▸ LISTED RECORDS:
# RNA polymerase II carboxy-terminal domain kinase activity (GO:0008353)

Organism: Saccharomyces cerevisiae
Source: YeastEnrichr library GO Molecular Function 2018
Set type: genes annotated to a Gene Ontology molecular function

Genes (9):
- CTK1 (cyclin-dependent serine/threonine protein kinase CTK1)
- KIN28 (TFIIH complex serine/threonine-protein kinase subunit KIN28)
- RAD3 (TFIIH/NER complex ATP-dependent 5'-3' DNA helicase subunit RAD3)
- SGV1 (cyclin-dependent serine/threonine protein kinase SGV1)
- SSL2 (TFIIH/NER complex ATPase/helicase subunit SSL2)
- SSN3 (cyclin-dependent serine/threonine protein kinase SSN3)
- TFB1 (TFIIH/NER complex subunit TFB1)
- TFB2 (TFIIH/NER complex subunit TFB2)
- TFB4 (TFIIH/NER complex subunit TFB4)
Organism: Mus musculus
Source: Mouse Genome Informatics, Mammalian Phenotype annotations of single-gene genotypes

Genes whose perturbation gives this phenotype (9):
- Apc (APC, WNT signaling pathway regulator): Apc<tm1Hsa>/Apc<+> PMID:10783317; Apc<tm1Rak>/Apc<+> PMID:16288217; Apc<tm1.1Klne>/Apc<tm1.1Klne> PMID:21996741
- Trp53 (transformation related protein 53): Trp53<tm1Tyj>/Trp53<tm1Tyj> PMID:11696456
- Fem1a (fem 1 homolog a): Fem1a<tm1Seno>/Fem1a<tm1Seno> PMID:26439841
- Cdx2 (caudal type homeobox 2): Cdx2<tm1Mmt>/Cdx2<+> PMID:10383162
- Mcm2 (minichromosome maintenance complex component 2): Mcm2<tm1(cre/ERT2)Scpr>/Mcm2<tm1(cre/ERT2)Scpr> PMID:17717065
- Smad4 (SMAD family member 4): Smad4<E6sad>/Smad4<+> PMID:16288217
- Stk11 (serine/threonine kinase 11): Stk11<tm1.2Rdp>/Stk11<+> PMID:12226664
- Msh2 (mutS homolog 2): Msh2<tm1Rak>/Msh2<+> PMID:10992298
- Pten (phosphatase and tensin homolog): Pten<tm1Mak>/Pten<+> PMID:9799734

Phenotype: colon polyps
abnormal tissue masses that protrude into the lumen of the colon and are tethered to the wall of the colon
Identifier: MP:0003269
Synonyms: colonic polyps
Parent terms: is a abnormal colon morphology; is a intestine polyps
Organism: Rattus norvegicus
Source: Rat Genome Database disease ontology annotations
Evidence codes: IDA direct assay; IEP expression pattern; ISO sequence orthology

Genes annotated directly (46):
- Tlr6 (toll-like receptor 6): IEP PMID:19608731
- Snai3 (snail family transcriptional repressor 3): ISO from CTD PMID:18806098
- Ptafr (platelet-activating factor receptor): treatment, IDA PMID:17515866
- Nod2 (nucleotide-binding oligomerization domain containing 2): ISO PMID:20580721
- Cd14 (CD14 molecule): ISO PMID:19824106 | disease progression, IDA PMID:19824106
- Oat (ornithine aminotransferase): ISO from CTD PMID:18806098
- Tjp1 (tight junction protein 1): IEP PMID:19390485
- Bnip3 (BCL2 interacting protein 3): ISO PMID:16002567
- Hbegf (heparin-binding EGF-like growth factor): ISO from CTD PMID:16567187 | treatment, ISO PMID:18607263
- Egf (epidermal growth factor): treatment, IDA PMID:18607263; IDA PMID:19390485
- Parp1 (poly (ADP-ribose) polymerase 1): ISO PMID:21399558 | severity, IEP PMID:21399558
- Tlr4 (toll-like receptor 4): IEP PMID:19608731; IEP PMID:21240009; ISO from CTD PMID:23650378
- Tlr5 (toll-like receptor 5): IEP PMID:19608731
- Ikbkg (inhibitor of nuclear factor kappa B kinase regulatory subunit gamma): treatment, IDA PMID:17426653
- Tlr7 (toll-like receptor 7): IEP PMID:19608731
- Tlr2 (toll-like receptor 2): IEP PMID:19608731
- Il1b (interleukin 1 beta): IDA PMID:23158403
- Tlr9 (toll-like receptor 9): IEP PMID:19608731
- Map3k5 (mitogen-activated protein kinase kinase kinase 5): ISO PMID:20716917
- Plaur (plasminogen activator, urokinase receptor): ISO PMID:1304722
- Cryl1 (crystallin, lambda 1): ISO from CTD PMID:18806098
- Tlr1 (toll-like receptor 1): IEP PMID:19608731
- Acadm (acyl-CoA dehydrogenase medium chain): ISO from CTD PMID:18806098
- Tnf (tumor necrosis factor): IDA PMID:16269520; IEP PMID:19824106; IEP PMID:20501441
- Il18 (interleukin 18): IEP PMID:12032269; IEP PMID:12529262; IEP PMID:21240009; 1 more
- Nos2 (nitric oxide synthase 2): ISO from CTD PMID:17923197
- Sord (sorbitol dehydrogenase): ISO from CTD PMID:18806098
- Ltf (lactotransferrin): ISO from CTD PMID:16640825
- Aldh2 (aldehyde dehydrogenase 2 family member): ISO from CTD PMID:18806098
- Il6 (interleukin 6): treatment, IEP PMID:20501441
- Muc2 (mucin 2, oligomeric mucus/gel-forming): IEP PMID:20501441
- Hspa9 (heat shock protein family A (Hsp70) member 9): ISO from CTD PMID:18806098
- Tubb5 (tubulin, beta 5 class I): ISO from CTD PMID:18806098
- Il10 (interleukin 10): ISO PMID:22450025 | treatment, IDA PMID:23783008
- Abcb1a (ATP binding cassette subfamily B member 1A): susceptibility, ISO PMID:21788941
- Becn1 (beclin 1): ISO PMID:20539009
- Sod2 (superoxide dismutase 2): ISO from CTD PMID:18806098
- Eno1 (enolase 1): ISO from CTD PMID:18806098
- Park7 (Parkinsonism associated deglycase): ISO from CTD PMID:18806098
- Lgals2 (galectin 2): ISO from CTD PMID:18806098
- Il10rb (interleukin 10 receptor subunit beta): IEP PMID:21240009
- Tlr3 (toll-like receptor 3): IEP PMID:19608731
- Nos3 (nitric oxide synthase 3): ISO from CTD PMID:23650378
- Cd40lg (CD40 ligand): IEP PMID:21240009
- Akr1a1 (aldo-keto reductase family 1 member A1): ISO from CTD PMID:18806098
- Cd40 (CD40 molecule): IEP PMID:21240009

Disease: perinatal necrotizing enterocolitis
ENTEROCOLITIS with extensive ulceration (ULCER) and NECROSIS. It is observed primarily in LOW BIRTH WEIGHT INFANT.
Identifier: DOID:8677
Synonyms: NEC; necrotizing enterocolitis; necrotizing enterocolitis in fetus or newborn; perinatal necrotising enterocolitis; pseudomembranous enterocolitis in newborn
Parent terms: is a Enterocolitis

▸ INSTRUCTIONS FOR THE TASK:
In the entries above, locate every line with the word "beta" and copy it.

▸ YOUR SOLUTION:
- Il1b (interleukin 1 beta): IDA PMID:23158403
- Tubb5 (tubulin, beta 5 class I): ISO from CTD PMID:18806098
- Il10rb (interleukin 10 receptor subunit beta): IEP PMID:21240009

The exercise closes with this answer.